Records shown =
One subsystem of reducedModel-iJO-EX_xyl-D(e)-anaerobic (zakandrewking/optSwap), a genome-scale metabolic model of Escherichia coli str. K-12 substr. MG1655: 113 reactions.

reaction | equation | compartment | EC | gene rule | PMID
E. coli biomass objective function (iJO1366) - WT - with 53.95 GAM estimate | 0.000223 10-Formyltetrahydrofolate [cytosol] + 0.000223 2-Demethylmenaquinol 8 [cytosol] + 2.5e-05 [2Fe-2S] iron-sulfur cluster [cytosol] + 0.000248 [4Fe-4S] iron-sulfur cluster [cytosol] + 0.000223 5-Methyltetrahydrofolate [cytosol] + 0.000279 Acetyl-CoA [cytosol] + 0.000223 Adenosylcobalamin [cytosol] + 0.499149 L-Alanine [cytosol] + 0.000223 S-Adenosyl-L-methionine [cytosol] + 0.28742 L-Arginine [cytosol] + 0.234232 L-Asparagine [cytosol] + 0.234232 L-Aspartate [cytosol] + 54.12 ATP [cytosol] + 0.000116 bis-molybdopterin guanine dinucleotide [cytosol] + 2e-06 Biotin [cytosol] + 0.004952 Calcium [cytosol] + 0.000223 chorismate [cytosol] + 0.004952 Chloride [cytosol] + 0.000168 Coenzyme A [cytosol] + 2.4e-05 Co2+ [cytosol] + 0.129799 CTP [cytosol] + 0.000674 Cu2+ [cytosol] + 0.088988 L-Cysteine [cytosol] + 0.024805 dATP [cytosol] + 0.025612 dCTP [cytosol] + 0.025612 dGTP [cytosol] + 0.024805 dTTP [cytosol] + 0.000223 Enterochelin [cytosol] + 0.000223 Flavin adenine dinucleotide oxidized [cytosol] + 0.006388 Fe2+ [cytosol] + 0.007428 Fe3+ [cytosol] + 0.255712 L-Glutamine [cytosol] + 0.255712 L-Glutamate [cytosol] + 0.595297 Glycine [cytosol] + 0.154187 Glycogen [cytosol] + 0.000223 Reduced glutathione [cytosol] + 0.209121 GTP [cytosol] + 48.7529 H2O [cytosol] + 0.000223 Heme O [cytosol] + 0.092056 L-Histidine [cytosol] + 0.282306 L-Isoleucine [cytosol] + 0.18569 potassium [cytosol] + 0.437778 L-Leucine [cytosol] + 3e-06 lipoate (protein bound) [cytosol] + 0.333448 L-Lysine [cytosol] + 3.1e-05 Malonyl-CoA [cytosol] + 0.149336 L-Methionine [cytosol] + 0.008253 magnesium [cytosol] + 0.000223 5,10-Methylenetetrahydrofolate [cytosol] + 0.000658 Mn2+ [cytosol] + 7e-06 Molybdate [cytosol] + 7e-06 molybdopterin cytosine dinucleotide [cytosol] + 7e-06 molybdopterin guanine dinucleotide [cytosol] + 0.000223 Menaquinol 8 [cytosol] + 0.001787 Nicotinamide adenine dinucleotide [cytosol] + 4.5e-05 Nicotinamide adenine dinucleotide - reduced [cytosol] + 0.000112 Nicotinamide adenine dinucleotide phosphate [cytosol] + 0.000335 Nicotinamide adenine dinucleotide phosphate - reduced [cytosol] + 0.012379 Ammonium [cytosol] + 0.000307 nickel [cytosol] + 0.012366 phosphatidylethanolamine (dihexadecanoyl, n-C16:0) [cytosol] + 0.009618 phosphatidylethanolamine (dihexadec-9enoyl, n-C16:1) [cytosol] + 0.004957 phosphatidylethanolamine (dioctadec-11-enoyl, n-C18:1) [cytosol] + 0.005707 Phosphatidylglycerol (dihexadecanoyl, n-C16:0) [cytosol] + 0.004439 Phosphatidylglycerol (dihexadec-9-enoyl, n-C16:1) [cytosol] + 0.002288 Phosphatidylglycerol (dioctadec-11-enoyl, n-C18:1) [cytosol] + 0.180021 L-Phenylalanine [cytosol] + 0.000223 Protoheme [cytosol] + 0.214798 L-Proline [cytosol] + 0.03327 Putrescine [cytosol] + 0.000223 Pyridoxal 5'-phosphate [cytosol] + 0.000223 Ubiquinol-8 [cytosol] + 0.000223 Riboflavin [cytosol] + 0.209684 L-Serine [cytosol] + 0.000223 Siroheme [cytosol] + 0.004126 Sulfate [cytosol] + 0.006744 Spermidine [cytosol] + 9.8e-05 Succinyl-CoA [cytosol] + 0.000223 5,6,7,8-Tetrahydrofolate [cytosol] + 0.000223 Thiamine diphosphate [cytosol] + 0.246506 L-Threonine [cytosol] + 0.055234 L-Tryptophan [cytosol] + 0.133993 L-Tyrosine [cytosol] + 5.5e-05 Undecaprenyl diphosphate [cytosol] + 0.140101 UTP [cytosol] + 0.411184 L-Valine [cytosol] + 0.000324 Zinc [cytosol] + 0.008151 core oligosaccharide lipid A [extracellular space] + 0.002944 cardiolipin (tetrahexadecanoyl, n-C16:0) [periplasm] + 0.00229 cardiolipin (tetrahexadec-9-enoyl, n-C16:1) [periplasm] + 0.00118 cardiolipin (tetraoctadec-11-enoyl, n-C18:1) [periplasm] + 0.001345 two linked disacharide tripeptide murein units (uncrosslinked, middle of chain) [periplasm] + 0.000605 two disacharide linked murein units, tripeptide crosslinked tetrapeptide (A2pm->D-ala) (middle of chain) [periplasm] + 0.005381 two linked disacharide tetrapeptide murein units (uncrosslinked, middle of chain) [periplasm] + 0.005448 two disacharide linked murein units, tetrapeptide corsslinked tetrapeptide (A2pm->D-ala) (middle of chain) [periplasm] + 0.000673 three disacharide linked murein units (tetrapeptide crosslinked tetrapeptide (A2pm->D-ala) & tetrapeptide corsslinked tetrapeptide (A2pm->D-ala)) (middle of chain) [periplasm] + 0.031798 phosphatidylethanolamine (dihexadecanoyl, n-C16:0) [periplasm] + 0.024732 phosphatidylethanolamine (dihexadec-9enoyl, n-C16:1) [periplasm] + 0.012747 phosphatidylethanolamine (dioctadec-11-enoyl, n-C18:1) [periplasm] + 0.004892 Phosphatidylglycerol (dihexadecanoyl, n-C16:0) [periplasm] + 0.003805 Phosphatidylglycerol (dihexadec-9-enoyl, n-C16:1) [periplasm] + 0.001961 Phosphatidylglycerol (dioctadec-11-enoyl, n-C18:1) [periplasm] → 53.95 ADP [cytosol] + 53.95 H+ [cytosol] + 53.9459 Phosphate [cytosol] + 0.749831 Diphosphate [cytosol] | several | - | - | -
E. coli biomass objective function (iJO1366) - core - with 53.95 GAM estimate | 0.000223 10-Formyltetrahydrofolate [cytosol] + 2.6e-05 [2Fe-2S] iron-sulfur cluster [cytosol] + 0.000223 2-Octaprenyl-6-hydroxyphenol [cytosol] + 0.00026 [4Fe-4S] iron-sulfur cluster [cytosol] + 0.513689 L-Alanine [cytosol] + 0.000223 S-Adenosyl-L-methionine [cytosol] + 0.295792 L-Arginine [cytosol] + 0.241055 L-Asparagine [cytosol] + 0.241055 L-Aspartate [cytosol] + 54.1248 ATP [cytosol] + 0.000122 bis-molybdopterin guanine dinucleotide [cytosol] + 2e-06 Biotin [cytosol] + 0.005205 Calcium [cytosol] + 0.005205 Chloride [cytosol] + 0.000576 Coenzyme A [cytosol] + 2.5e-05 Co2+ [cytosol] + 0.133508 CTP [cytosol] + 0.000709 Cu2+ [cytosol] + 0.09158 L-Cysteine [cytosol] + 0.026166 dATP [cytosol] + 0.027017 dCTP [cytosol] + 0.027017 dGTP [cytosol] + 0.026166 dTTP [cytosol] + 0.000223 Flavin adenine dinucleotide oxidized [cytosol] + 0.006715 Fe2+ [cytosol] + 0.007808 Fe3+ [cytosol] + 0.26316 L-Glutamine [cytosol] + 0.26316 L-Glutamate [cytosol] + 0.612638 Glycine [cytosol] + 0.215096 GTP [cytosol] + 48.6015 H2O [cytosol] + 0.094738 L-Histidine [cytosol] + 0.290529 L-Isoleucine [cytosol] + 0.195193 potassium [cytosol] + 0.450531 L-Leucine [cytosol] + 0.343161 L-Lysine [cytosol] + 0.153686 L-Methionine [cytosol] + 0.008675 magnesium [cytosol] + 0.000223 5,10-Methylenetetrahydrofolate [cytosol] + 0.000691 Mn2+ [cytosol] + 7e-06 Molybdate [cytosol] + 0.001831 Nicotinamide adenine dinucleotide [cytosol] + 0.000447 Nicotinamide adenine dinucleotide phosphate [cytosol] + 0.013013 Ammonium [cytosol] + 0.000323 nickel [cytosol] + 0.017868 phosphatidylethanolamine (dihexadecanoyl, n-C16:0) [cytosol] + 0.054154 phosphatidylethanolamine (dihexadec-9enoyl, n-C16:1) [cytosol] + 0.185265 L-Phenylalanine [cytosol] + 0.000223 Protoheme [cytosol] + 0.221055 L-Proline [cytosol] + 0.000223 Pyridoxal 5'-phosphate [cytosol] + 0.000223 Riboflavin [cytosol] + 0.215792 L-Serine [cytosol] + 0.000223 Siroheme [cytosol] + 0.004338 Sulfate [cytosol] + 0.000223 5,6,7,8-Tetrahydrofolate [cytosol] + 0.000223 Thiamine diphosphate [cytosol] + 0.253687 L-Threonine [cytosol] + 0.056843 L-Tryptophan [cytosol] + 0.137896 L-Tyrosine [cytosol] + 5.5e-05 Undecaprenyl diphosphate [cytosol] + 0.144104 UTP [cytosol] + 0.423162 L-Valine [cytosol] + 0.000341 Zinc [cytosol] + 0.019456 KDO(2)-lipid IV(A) [extracellular space] + 0.013894 two disacharide linked murein units, pentapeptide crosslinked tetrapeptide (A2pm->D-ala) (middle of chain) [periplasm] + 0.045946 phosphatidylethanolamine (dihexadecanoyl, n-C16:0) [periplasm] + 0.02106 phosphatidylethanolamine (dihexadec-9enoyl, n-C16:1) [periplasm] → 53.95 ADP [cytosol] + 53.95 H+ [cytosol] + 53.9457 Phosphate [cytosol] + 0.773903 Diphosphate [cytosol] | several | - | - | -
Boundary reactions, cytosol, leaves the system: p-Cresol; 5'-deoxyribose; S-Adenosyl-4-methylthio-2-oxobutanoate; (2R,4S)-2-methyl-2,3,3,4-tetrahydroxytetrahydrofuran; Oxamate.
Boundary reactions, extracellular space, leaves the system: (R)-Propane-1,2-diol; (S)-Propane-1,2-diol; 1,5-Diaminopentane; 4-Aminobutanoate; 5-Methylthio-D-ribose; L-alanine-D-glutamate-meso-2,6-diaminoheptanedioate; L-alanine-D-glutamate-meso-2,6-diaminoheptanedioate-D-alanine; Acetate; Acetaldehyde; 4-Amino-4-deoxy-L-arabinose modified core oligosaccharide lipid A; O-Acetyl-L-serine; Adenine; Adenosine; Agmatine; 2-Oxoglutarate; D-Alanine; L-Alanine; D-Alanyl-D-alanine; Allantoin; N-Acetyl-D-glucosamine(anhydrous)N-Acetylmuramic acid; L-Arginine; L-Asparagine; L-Aspartate; Cys-Gly; Citrate; core oligosaccharide lipid A; core oligosaccharide lipid A diphosphate; L-Cysteine; Cytidine; Dihydroxyacetone; (enterobacterial common antigen)x4 core oligosaccharide lipid A; phosphoethanolamine KDO(2)-lipid (A); Enterochelin; Ethanolamine; Ethanol; Fe-enterobactin; Formate; sn-Glycero-3-phosphoethanolamine; Glycerophosphoglycerol; L-Glutamate; Glycine; D-Glyceraldehyde; Glycerol; (R)-Glycerate; Glycerol 3-phosphate; Glycolate; Reduced glutathione; Guanine; Hydrogen sulfide; L-Histidine; L-Homoserine; Hexanoate (n-C6:0); Hypoxanthine; L-Isoleucine; Indole; Inosine; KDO(2)-lipid IV(A); D-Lactate; L-Lactate; L-Leucine; KDO(2)-lipid (A); cold adapted KDO(2)-lipid (A); L-Lysine; L-Malate; Methanol; Ornithine; L-Phenylalanine; Protoheme; L-Proline; Putrescine; Pyruvate; Quinate; L-Serine; Spermidine; Succinate; L-Threonine; Thymine; Thymidine; L-Tryptophan; L-Tyrosine; Uracil; Urea; Uridine; L-Valine; Xanthine; Xanthosine.
Boundary reactions, extracellular space, enters the system: Calcium; Cob(I)alamin; Chloride; Co2+; Cu2+; Fe3+; potassium; magnesium; Mn2+; Molybdate; Ammonium; nickel; Phosphate; Sulfate; D-Xylose; Zinc.
Boundary reactions, extracellular space, both ways: CO2; Fe2+; H+; H2O.

Subsystem: Exchange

What needs to be done = Please retype, exactly as written, every line from the line containing "Boundary reactions, extracellular space, enters" through the last line of the records above, including both of those lines, and nothing else.

Written reply =
Boundary reactions, extracellular space, enters the system: Calcium; Cob(I)alamin; Chloride; Co2+; Cu2+; Fe3+; potassium; magnesium; Mn2+; Molybdate; Ammonium; nickel; Phosphate; Sulfate; D-Xylose; Zinc.
Boundary reactions, extracellular space, both ways: CO2; Fe2+; H+; H2O.

Subsystem: Exchange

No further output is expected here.